## Assignment
After locating the line that contains "ethanolaminephosphotransferase (1-16:0, 2-18:1), ER" in the records below, write out exactly that line and each line after it through the one that contains "cholinephosphotransferase (1-18:1, 2-16:1), ER", and nothing else.

## Provided records
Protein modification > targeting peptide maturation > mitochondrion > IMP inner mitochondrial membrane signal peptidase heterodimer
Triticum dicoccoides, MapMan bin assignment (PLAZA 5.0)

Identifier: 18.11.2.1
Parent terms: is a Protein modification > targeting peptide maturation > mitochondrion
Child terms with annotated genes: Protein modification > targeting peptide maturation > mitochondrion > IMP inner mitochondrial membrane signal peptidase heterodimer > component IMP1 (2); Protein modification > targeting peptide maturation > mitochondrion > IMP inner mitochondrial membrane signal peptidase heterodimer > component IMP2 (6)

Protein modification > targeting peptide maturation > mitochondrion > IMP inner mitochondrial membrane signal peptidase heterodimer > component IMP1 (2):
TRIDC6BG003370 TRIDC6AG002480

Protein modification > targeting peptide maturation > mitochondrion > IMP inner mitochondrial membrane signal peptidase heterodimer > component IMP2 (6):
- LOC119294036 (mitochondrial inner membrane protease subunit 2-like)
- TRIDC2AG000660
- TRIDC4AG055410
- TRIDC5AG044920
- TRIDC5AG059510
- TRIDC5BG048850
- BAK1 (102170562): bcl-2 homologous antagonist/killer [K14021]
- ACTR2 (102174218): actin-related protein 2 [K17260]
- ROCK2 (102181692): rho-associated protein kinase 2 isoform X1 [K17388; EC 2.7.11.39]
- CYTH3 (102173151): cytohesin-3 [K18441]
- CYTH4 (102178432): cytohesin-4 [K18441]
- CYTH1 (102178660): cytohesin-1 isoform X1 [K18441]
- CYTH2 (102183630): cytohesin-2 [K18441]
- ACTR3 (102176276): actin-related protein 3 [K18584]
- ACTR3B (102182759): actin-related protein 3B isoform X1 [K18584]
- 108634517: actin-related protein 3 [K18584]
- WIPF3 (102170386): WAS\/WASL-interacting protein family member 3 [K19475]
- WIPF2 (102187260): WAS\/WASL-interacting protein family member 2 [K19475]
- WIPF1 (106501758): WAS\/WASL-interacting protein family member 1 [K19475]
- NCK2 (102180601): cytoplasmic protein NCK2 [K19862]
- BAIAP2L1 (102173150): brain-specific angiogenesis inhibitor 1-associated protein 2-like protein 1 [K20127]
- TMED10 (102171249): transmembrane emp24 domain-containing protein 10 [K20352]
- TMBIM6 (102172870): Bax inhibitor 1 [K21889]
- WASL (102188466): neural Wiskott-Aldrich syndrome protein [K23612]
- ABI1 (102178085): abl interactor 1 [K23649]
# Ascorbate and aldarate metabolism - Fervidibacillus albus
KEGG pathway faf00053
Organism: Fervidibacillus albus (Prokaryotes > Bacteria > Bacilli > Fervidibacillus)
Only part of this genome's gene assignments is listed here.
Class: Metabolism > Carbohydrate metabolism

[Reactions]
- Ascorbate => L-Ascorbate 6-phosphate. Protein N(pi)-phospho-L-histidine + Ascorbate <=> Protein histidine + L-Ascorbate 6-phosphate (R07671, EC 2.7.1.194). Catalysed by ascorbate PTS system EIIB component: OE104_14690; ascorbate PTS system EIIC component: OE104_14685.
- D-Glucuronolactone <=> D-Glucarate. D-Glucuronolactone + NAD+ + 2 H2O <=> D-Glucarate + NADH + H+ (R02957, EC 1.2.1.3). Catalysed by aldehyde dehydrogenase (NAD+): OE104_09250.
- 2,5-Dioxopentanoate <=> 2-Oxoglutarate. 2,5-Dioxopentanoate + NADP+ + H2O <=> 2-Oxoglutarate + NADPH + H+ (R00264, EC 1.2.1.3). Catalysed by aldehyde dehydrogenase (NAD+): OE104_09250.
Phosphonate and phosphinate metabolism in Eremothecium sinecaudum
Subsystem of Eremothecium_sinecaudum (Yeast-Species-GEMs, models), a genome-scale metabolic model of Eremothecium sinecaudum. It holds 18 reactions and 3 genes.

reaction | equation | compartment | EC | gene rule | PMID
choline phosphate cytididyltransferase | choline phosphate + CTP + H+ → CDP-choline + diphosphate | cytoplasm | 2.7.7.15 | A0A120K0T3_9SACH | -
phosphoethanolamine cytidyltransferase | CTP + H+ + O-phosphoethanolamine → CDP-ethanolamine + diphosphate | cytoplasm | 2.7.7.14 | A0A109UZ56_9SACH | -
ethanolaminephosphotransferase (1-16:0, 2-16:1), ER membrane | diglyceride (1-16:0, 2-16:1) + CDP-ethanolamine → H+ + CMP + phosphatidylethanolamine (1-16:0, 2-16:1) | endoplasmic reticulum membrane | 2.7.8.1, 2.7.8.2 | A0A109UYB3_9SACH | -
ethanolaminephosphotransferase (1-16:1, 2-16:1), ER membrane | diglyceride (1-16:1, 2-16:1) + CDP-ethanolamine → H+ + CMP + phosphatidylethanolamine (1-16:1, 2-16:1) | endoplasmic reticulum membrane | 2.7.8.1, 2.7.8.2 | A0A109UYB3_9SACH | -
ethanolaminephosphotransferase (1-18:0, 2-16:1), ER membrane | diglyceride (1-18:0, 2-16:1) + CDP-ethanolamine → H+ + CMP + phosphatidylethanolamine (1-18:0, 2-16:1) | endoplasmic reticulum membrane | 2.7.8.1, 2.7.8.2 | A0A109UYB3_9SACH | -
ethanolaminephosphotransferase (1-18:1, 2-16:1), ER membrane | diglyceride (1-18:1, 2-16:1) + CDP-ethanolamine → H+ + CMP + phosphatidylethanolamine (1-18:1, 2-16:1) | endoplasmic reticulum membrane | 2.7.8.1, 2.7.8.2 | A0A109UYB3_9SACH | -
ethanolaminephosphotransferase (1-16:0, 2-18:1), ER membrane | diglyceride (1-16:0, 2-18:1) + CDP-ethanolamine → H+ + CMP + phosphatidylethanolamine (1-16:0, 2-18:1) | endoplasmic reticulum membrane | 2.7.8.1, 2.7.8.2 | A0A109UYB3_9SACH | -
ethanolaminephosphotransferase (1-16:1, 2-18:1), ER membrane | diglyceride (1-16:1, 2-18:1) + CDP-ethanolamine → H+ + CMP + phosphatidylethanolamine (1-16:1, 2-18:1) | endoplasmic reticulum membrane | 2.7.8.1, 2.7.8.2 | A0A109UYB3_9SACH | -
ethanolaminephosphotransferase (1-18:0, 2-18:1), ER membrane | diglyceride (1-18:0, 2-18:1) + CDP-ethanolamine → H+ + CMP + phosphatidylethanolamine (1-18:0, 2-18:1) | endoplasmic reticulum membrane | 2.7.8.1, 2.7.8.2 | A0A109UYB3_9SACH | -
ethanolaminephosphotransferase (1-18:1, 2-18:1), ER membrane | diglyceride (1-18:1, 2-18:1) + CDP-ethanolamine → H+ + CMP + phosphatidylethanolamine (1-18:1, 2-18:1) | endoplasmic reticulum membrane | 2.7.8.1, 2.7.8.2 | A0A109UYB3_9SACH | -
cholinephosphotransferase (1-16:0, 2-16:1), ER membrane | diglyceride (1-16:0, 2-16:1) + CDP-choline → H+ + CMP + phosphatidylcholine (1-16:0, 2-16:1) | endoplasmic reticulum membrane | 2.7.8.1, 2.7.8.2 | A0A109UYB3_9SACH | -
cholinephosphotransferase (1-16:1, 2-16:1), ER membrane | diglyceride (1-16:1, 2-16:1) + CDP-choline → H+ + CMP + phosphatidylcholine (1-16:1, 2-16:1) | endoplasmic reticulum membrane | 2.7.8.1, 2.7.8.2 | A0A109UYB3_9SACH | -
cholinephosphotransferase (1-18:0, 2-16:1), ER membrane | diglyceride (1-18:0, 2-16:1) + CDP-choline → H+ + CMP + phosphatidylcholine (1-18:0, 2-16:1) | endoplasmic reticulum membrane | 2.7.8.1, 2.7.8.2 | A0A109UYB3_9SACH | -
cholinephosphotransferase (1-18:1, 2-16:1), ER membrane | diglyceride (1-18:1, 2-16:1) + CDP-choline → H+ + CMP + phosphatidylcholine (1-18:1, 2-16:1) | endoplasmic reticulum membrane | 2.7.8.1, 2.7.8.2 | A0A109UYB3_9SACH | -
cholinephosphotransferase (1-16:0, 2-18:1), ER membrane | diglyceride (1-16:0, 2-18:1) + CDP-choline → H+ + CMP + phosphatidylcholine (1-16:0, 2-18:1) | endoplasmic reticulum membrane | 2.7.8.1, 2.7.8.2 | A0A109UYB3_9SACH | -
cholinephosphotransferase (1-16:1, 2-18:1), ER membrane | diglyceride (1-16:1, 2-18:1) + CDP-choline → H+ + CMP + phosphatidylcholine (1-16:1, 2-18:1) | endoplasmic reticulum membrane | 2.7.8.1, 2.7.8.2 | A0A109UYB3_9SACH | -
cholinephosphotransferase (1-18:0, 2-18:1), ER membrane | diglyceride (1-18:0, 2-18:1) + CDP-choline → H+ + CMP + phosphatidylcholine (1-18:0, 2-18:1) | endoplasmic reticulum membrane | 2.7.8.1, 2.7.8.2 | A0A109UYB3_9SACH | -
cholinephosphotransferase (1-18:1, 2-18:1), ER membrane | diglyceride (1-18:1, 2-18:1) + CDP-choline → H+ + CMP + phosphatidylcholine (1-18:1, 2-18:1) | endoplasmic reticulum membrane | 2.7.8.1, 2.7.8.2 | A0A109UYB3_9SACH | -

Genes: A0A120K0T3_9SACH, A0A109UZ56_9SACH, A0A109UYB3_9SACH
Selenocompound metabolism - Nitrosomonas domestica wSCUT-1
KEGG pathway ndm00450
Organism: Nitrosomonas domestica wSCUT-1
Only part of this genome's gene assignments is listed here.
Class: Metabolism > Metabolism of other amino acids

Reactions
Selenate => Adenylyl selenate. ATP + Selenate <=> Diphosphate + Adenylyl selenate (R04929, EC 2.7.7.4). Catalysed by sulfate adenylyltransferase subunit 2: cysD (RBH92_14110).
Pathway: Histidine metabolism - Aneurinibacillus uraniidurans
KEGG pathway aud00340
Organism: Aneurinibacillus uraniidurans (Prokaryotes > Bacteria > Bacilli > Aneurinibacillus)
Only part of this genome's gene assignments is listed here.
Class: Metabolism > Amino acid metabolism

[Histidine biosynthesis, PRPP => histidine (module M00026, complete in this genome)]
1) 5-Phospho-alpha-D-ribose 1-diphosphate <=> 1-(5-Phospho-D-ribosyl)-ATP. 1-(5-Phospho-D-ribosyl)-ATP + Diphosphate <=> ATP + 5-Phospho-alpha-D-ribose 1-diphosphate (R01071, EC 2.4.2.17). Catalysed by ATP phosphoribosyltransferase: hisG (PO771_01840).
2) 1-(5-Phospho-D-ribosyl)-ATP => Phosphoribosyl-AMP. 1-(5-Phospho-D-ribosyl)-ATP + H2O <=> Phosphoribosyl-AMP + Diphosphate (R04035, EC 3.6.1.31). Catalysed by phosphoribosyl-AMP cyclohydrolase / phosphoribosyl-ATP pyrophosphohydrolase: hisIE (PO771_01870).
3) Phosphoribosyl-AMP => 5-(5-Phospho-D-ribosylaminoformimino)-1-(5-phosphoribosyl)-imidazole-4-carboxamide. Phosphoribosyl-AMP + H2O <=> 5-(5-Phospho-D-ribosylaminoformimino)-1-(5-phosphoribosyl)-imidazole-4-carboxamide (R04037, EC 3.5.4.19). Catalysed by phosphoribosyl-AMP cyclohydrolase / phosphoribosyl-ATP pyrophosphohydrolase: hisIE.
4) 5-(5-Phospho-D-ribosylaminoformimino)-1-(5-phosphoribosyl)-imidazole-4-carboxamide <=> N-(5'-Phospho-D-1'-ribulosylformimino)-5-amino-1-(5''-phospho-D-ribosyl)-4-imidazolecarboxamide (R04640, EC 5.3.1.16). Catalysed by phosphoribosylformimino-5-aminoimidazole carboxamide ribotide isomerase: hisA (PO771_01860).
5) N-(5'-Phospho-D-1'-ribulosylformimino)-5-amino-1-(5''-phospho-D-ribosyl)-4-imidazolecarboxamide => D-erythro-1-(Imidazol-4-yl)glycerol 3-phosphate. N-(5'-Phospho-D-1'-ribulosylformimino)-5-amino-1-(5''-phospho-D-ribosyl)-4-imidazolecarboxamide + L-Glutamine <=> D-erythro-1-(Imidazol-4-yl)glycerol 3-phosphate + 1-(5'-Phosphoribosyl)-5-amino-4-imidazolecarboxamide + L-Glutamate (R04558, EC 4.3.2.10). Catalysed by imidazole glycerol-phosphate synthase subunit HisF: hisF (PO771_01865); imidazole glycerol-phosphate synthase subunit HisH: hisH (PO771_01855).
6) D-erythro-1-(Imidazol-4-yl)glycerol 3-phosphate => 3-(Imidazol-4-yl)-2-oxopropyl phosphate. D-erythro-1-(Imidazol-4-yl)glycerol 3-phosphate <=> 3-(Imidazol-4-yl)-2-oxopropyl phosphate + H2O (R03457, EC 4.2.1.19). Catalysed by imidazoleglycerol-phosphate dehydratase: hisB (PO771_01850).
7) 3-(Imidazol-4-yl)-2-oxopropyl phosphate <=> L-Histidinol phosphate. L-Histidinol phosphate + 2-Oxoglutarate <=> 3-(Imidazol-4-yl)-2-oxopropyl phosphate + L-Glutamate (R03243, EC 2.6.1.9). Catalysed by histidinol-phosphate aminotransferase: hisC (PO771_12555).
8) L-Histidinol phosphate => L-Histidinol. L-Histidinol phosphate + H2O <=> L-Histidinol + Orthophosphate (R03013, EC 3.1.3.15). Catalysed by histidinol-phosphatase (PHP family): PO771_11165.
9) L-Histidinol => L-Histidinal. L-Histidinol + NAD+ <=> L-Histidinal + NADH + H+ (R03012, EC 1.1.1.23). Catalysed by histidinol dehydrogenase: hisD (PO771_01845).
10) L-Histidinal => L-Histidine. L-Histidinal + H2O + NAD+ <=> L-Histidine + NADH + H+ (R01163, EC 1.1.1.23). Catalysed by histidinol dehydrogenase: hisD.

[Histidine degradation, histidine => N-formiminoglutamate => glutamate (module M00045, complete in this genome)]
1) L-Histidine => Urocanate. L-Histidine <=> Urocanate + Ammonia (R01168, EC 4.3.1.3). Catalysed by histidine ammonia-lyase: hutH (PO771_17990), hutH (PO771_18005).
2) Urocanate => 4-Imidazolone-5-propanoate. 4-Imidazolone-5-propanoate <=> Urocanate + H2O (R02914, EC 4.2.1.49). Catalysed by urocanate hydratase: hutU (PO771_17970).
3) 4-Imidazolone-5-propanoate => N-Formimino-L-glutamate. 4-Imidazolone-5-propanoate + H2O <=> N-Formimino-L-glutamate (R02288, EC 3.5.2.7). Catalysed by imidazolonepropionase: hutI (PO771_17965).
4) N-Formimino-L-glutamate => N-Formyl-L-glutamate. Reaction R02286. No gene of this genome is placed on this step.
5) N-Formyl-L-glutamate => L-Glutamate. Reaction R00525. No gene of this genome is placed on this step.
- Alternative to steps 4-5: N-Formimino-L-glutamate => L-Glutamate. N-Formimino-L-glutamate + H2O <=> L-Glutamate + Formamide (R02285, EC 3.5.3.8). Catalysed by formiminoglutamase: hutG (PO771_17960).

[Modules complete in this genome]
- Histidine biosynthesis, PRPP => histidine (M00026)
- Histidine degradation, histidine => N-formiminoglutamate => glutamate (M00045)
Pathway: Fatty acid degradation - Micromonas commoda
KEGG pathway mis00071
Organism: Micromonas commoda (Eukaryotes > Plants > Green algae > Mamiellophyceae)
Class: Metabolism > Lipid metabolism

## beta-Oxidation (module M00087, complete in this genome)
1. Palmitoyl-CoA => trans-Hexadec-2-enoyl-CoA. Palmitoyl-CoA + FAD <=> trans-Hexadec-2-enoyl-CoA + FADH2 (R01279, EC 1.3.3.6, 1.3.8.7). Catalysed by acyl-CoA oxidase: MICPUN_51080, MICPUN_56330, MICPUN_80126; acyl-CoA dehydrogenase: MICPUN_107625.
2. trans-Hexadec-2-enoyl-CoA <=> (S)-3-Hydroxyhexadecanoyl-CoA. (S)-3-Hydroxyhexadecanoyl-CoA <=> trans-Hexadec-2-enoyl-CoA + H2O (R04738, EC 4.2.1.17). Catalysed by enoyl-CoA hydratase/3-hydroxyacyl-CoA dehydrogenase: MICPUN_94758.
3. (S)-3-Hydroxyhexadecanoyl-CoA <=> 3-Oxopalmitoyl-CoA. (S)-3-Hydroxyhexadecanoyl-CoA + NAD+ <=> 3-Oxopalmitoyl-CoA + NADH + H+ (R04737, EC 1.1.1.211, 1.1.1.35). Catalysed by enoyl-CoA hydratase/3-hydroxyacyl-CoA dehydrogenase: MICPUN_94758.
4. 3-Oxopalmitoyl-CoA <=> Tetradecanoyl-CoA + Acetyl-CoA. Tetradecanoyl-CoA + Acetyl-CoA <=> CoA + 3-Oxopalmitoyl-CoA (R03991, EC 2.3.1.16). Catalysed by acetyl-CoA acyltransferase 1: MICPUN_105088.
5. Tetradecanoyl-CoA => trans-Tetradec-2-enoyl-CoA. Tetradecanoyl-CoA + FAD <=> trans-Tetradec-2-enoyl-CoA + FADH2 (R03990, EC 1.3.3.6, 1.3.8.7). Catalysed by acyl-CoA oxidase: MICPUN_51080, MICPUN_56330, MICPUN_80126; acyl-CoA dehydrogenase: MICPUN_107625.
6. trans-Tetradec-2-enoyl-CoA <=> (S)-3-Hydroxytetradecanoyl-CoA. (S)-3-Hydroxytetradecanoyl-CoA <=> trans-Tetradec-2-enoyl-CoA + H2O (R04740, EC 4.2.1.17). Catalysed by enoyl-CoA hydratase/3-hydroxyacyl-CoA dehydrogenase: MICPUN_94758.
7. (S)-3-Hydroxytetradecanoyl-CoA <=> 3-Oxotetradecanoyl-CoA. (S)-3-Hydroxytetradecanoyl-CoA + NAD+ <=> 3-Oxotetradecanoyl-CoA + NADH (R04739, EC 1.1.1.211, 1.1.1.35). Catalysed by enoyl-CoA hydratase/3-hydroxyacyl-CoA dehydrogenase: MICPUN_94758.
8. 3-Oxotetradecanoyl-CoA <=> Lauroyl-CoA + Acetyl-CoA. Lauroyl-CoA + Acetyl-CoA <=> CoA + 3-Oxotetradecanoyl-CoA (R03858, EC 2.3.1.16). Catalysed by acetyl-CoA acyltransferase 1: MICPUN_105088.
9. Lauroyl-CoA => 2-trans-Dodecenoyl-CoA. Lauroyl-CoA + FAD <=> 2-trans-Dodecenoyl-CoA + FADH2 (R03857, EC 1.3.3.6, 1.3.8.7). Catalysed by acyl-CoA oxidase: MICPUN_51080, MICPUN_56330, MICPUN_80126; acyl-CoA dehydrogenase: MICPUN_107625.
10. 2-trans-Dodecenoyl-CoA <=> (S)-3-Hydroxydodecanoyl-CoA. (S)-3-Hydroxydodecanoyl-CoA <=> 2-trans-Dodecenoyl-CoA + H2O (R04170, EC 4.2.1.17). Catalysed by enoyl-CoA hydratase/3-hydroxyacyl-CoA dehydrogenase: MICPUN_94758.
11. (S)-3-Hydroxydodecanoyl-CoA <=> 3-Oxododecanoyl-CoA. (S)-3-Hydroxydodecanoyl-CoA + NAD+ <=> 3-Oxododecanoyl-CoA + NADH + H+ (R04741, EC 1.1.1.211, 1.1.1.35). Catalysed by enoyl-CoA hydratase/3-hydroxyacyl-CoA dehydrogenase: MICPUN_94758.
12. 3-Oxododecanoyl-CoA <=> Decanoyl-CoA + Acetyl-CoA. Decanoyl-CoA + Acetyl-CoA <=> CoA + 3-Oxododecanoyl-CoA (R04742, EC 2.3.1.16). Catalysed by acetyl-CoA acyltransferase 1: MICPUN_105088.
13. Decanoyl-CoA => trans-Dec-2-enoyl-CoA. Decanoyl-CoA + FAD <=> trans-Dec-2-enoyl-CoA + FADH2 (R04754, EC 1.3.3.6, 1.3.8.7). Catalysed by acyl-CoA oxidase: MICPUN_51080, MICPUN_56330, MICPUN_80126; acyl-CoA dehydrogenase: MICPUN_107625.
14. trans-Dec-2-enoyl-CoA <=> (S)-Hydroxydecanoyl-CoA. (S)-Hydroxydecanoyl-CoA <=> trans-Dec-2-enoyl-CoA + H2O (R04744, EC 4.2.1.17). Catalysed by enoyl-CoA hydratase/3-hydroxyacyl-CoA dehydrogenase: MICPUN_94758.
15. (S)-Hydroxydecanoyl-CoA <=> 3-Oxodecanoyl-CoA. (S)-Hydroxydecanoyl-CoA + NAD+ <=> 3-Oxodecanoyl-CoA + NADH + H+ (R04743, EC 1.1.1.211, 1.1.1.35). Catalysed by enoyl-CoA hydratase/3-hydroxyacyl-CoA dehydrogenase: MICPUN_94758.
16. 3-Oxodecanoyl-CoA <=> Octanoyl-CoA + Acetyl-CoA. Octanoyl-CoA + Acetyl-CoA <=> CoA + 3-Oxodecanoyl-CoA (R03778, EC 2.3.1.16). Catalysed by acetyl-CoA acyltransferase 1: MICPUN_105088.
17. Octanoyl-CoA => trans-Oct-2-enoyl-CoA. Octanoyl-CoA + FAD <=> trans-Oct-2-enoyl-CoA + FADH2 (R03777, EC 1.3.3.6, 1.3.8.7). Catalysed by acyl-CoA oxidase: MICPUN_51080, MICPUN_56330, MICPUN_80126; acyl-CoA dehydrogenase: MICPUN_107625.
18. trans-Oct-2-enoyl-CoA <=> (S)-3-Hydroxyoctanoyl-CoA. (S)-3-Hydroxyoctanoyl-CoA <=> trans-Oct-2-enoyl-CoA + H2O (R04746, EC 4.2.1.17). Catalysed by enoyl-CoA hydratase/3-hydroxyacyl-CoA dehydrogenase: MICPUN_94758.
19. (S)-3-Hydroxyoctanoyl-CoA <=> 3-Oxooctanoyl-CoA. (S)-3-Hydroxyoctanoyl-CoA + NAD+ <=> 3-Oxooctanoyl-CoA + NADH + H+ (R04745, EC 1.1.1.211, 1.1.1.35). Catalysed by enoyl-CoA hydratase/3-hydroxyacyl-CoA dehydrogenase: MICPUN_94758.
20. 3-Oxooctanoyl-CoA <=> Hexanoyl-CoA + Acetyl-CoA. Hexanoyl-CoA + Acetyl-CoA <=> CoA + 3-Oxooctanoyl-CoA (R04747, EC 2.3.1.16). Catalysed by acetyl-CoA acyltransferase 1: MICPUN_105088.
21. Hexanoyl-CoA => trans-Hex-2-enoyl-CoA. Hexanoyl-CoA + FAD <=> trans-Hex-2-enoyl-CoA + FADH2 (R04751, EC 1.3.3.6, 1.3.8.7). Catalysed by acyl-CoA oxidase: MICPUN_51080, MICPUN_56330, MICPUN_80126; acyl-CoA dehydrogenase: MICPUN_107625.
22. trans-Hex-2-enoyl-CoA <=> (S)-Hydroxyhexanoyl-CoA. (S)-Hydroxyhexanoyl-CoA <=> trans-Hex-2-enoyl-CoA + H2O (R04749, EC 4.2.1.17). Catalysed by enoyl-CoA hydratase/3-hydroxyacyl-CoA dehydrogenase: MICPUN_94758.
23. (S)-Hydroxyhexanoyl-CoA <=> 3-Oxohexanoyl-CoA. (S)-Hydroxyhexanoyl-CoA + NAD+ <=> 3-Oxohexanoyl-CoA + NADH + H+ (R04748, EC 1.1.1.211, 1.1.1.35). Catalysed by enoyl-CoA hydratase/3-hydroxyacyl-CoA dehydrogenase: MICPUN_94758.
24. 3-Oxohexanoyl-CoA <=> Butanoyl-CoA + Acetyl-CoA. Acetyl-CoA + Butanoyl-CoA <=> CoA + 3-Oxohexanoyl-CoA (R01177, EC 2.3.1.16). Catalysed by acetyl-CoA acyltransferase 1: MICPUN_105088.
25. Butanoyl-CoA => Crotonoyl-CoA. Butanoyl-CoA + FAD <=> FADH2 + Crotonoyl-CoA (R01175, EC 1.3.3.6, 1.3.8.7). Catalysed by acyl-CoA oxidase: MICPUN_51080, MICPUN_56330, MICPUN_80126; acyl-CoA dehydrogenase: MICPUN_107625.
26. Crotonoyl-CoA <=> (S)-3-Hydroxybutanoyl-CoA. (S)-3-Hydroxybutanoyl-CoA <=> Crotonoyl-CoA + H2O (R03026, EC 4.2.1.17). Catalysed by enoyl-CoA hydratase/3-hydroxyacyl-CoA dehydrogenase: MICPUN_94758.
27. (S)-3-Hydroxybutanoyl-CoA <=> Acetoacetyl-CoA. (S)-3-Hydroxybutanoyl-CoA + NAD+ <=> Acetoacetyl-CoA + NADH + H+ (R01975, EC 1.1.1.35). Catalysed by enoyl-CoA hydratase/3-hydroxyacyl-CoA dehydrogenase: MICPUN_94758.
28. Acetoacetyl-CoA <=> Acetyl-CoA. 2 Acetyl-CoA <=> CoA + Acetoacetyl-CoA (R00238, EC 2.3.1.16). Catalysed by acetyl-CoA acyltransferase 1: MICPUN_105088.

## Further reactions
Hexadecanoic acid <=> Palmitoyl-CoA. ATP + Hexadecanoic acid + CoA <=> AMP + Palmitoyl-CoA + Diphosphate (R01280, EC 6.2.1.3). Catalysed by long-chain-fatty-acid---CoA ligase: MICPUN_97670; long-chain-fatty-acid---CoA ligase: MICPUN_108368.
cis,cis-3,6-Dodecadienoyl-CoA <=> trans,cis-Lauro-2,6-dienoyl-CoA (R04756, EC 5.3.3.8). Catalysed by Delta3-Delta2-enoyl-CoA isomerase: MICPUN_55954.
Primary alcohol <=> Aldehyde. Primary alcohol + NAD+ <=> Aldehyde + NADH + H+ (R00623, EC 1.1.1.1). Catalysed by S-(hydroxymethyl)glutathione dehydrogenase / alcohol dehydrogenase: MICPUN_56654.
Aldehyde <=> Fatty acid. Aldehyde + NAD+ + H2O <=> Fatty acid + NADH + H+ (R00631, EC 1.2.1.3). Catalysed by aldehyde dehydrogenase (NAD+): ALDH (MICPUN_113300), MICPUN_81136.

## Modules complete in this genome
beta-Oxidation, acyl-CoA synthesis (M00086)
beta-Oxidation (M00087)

## Written response
ethanolaminephosphotransferase (1-16:0, 2-18:1), ER membrane | diglyceride (1-16:0, 2-18:1) + CDP-ethanolamine → H+ + CMP + phosphatidylethanolamine (1-16:0, 2-18:1) | endoplasmic reticulum membrane | 2.7.8.1, 2.7.8.2 | A0A109UYB3_9SACH | -
ethanolaminephosphotransferase (1-16:1, 2-18:1), ER membrane | diglyceride (1-16:1, 2-18:1) + CDP-ethanolamine → H+ + CMP + phosphatidylethanolamine (1-16:1, 2-18:1) | endoplasmic reticulum membrane | 2.7.8.1, 2.7.8.2 | A0A109UYB3_9SACH | -
ethanolaminephosphotransferase (1-18:0, 2-18:1), ER membrane | diglyceride (1-18:0, 2-18:1) + CDP-ethanolamine → H+ + CMP + phosphatidylethanolamine (1-18:0, 2-18:1) | endoplasmic reticulum membrane | 2.7.8.1, 2.7.8.2 | A0A109UYB3_9SACH | -
ethanolaminephosphotransferase (1-18:1, 2-18:1), ER membrane | diglyceride (1-18:1, 2-18:1) + CDP-ethanolamine → H+ + CMP + phosphatidylethanolamine (1-18:1, 2-18:1) | endoplasmic reticulum membrane | 2.7.8.1, 2.7.8.2 | A0A109UYB3_9SACH | -
cholinephosphotransferase (1-16:0, 2-16:1), ER membrane | diglyceride (1-16:0, 2-16:1) + CDP-choline → H+ + CMP + phosphatidylcholine (1-16:0, 2-16:1) | endoplasmic reticulum membrane | 2.7.8.1, 2.7.8.2 | A0A109UYB3_9SACH | -
cholinephosphotransferase (1-16:1, 2-16:1), ER membrane | diglyceride (1-16:1, 2-16:1) + CDP-choline → H+ + CMP + phosphatidylcholine (1-16:1, 2-16:1) | endoplasmic reticulum membrane | 2.7.8.1, 2.7.8.2 | A0A109UYB3_9SACH | -
cholinephosphotransferase (1-18:0, 2-16:1), ER membrane | diglyceride (1-18:0, 2-16:1) + CDP-choline → H+ + CMP + phosphatidylcholine (1-18:0, 2-16:1) | endoplasmic reticulum membrane | 2.7.8.1, 2.7.8.2 | A0A109UYB3_9SACH | -
cholinephosphotransferase (1-18:1, 2-16:1), ER membrane | diglyceride (1-18:1, 2-16:1) + CDP-choline → H+ + CMP + phosphatidylcholine (1-18:1, 2-16:1) | endoplasmic reticulum membrane | 2.7.8.1, 2.7.8.2 | A0A109UYB3_9SACH | -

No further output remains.